I digress, as the morning continued being increasingly pleasant I still felt a tremendous oneness with myself and my surroundings, the miles rolled by with a gentle but persistent haste. I absorb myself in the pleasures of looking at a map, having a vague direction I need to be going in (largely south with a little west thrown in), looking to avoid or navigate around obstacles (major roads, cities, and rivers) and getting on with the task of enjoying the stunning countryside that France has to offer. It was little things like crossing the Seine on a free ferry was bewildering at first but as the shock wore off that they weren't going to ask for money for the extremely short crossing made it all the more pleasant.
Lunch, sitting in the shade of a tree by a Boule trap in a sleepy village whilst I devour a large sandwich of cold cuts (ham in this case), a brick of cheese and salad, rounded off with some juicy in season yellow plums can be heartily recommended; throw in a short nap and it's heaven sent.
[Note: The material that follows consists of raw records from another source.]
Paper: PMC6566669
Gene lists read by software from the paper's tables and supplementary files (Rummagene). Names were converted to human gene symbols, whatever the organism studied; row order is not kept.

Column: nutrients-11-01081.nxml--KEGG
Caption: also investigated. In this pathway, 13 genes were differentially expressed between VitE-NSC-34 and CTR-NSC-34 (**Table 5**)  Statistically significant genes involved in Mitophagy - Animal KEGG pathway with their expression levels in CTR-NSC-34 and VitE-NSC-34, the Fold change computed as the Log2(VitE-NSC-34—CTR-NSC-34), the q value and the name of the gene product in KEGG. The values are rounded to the second decimal digitJNKATF4MFN2UBMIROBECLIN1USP15ATG5TAX1BP1P62NBR1LC3RAB7
Genes (8): ATF4 ATG5 MAP1LC3A MAPK8 MFN2 NBR1 TAX1BP1 USP15
Source: Rummagene, which extracts columns of genes from supplementary tables. Genes are given as human symbols even where the study used another organism, and not in the table's order.

Genes (55): C5AR1, PLA2G2A, GFAP, CCL2, IL9, DLAT, IL13, TNF, CD59, IFNA1, SCGB1A1, MX1, IFIT3, IL2, IL10, CHI3L1, OAS2, IL15, OASL, PF4, TLR4, C5, GPT, IL1RN, IL1B, GOT1, FLT1, IL18BP, ROS1, IL17A, NAAA, CD46, PARP9, IFI44, CCL5, FCGR1A, LBP, CXCL10, ESR1, VEGFA, TLR2, IL18, IL6, RSAD2, IL5, IFI27, IL7, CD14, CRP, SFTPD, CR1, IL4, TNFSF10, CD55, IFIT2
Column: pone.0160278.s002.xlsx-Biomarker_Abbreviations-Biomarker_Abbreviation
Caption: in the event of a tie. Data were recorded in a Microsoft Excel spreadsheet (**S1 Appendix**)  Literature data extraction.(XLSX)  Click here for additional data file

Paper: PMC4972355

As I battled further south I arrived at the town of Couches-en-Ouche to find the town centre, and the direction I would've liked to have gone, blocked off. Bugger, I thought as I studied the map to see how far I'd need to back track but as I did the sound of music availed my ears; Street Festival! That I have to admit were playing some rather good brass and percussion based funky jazz. With the main street cordoned off the bands would walk up and down stopping at various busy places to play a few songs for the gathering crowds pleasure. Largely this consisted of the bars, which were packed full and flowing out onto the street but occasionally they would meet and have a mini battle. It was a highly entertaining interlude, even the random AC/DC cover band at the end of the road gave me a giggle, though it is odd when you hear songs you know sung in heavily accented English.
Unfortunately I did get a little lost and whilst I did end up heading south it was in the slightly wrong direction, it was time for the first of many de-tours. If only it wasn't for the consistent head wind which for the last forty odd miles of the day and had me swearing at it on more than one occasion the day could've continued to be pleasant. Alas the old worrying water situation wasn't much better today with the previously mentioned lack of shops I dwindled to my reserve bottle, which was planned for cooking alone. Finding another lovely campsite in a unused field next to a road and behind a hedge I settled down for the night with a pleasing dinner of rice, veg and sauce (I'm afraid I did drink the rice water, desperate times); a pipe and the liberal application of aftersun (of course I'm creaming myself through the day but that didn't stop me from cooking) I was ready for bed. Another small section of France conquered, the search for fluids will continue tomorrow; bonne nuit.
Lesson for the day: looks and comfort are two different things in a saddle, the latter should always outweigh the former.